[Task goal]
In the material below, find each line holding the string "Biol" and copy it.

═══ Dataset

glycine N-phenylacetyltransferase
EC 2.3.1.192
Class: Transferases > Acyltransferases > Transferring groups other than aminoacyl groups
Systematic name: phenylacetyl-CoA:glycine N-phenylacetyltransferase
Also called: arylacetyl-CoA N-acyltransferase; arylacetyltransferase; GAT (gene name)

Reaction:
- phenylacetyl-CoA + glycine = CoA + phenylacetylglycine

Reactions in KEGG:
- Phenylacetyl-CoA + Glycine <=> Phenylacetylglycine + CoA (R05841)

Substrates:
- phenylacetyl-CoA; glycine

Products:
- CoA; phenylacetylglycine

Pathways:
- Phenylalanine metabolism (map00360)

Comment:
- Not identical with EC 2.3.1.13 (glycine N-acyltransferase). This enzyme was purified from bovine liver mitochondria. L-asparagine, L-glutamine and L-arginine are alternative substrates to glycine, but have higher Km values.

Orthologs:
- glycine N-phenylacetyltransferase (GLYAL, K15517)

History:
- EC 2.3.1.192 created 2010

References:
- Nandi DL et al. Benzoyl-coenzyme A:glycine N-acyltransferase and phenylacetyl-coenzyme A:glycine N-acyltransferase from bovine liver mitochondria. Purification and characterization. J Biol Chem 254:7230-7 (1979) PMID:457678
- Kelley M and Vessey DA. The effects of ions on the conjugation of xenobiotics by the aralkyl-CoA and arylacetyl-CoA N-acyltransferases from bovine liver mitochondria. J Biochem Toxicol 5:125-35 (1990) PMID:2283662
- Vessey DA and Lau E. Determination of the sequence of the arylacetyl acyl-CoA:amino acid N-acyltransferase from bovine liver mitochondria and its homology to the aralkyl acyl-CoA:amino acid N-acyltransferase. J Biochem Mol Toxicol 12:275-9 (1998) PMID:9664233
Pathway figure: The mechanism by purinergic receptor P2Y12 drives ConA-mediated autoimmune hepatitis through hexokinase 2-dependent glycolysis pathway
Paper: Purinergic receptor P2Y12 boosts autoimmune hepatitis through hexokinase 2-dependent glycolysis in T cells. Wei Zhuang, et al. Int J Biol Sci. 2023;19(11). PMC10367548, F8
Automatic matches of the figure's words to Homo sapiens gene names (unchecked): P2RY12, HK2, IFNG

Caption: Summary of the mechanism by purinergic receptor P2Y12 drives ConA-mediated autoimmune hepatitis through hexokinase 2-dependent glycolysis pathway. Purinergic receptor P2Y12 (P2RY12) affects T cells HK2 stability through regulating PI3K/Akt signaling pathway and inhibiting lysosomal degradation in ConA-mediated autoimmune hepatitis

══════

[Task output]
- Nandi DL et al. Benzoyl-coenzyme A:glycine N-acyltransferase and phenylacetyl-coenzyme A:glycine N-acyltransferase from bovine liver mitochondria. Purification and characterization. J Biol Chem 254:7230-7 (1979) PMID:457678
Paper: Purinergic receptor P2Y12 boosts autoimmune hepatitis through hexokinase 2-dependent glycolysis in T cells. Wei Zhuang, et al. Int J Biol Sci. 2023;19(11). PMC10367548, F8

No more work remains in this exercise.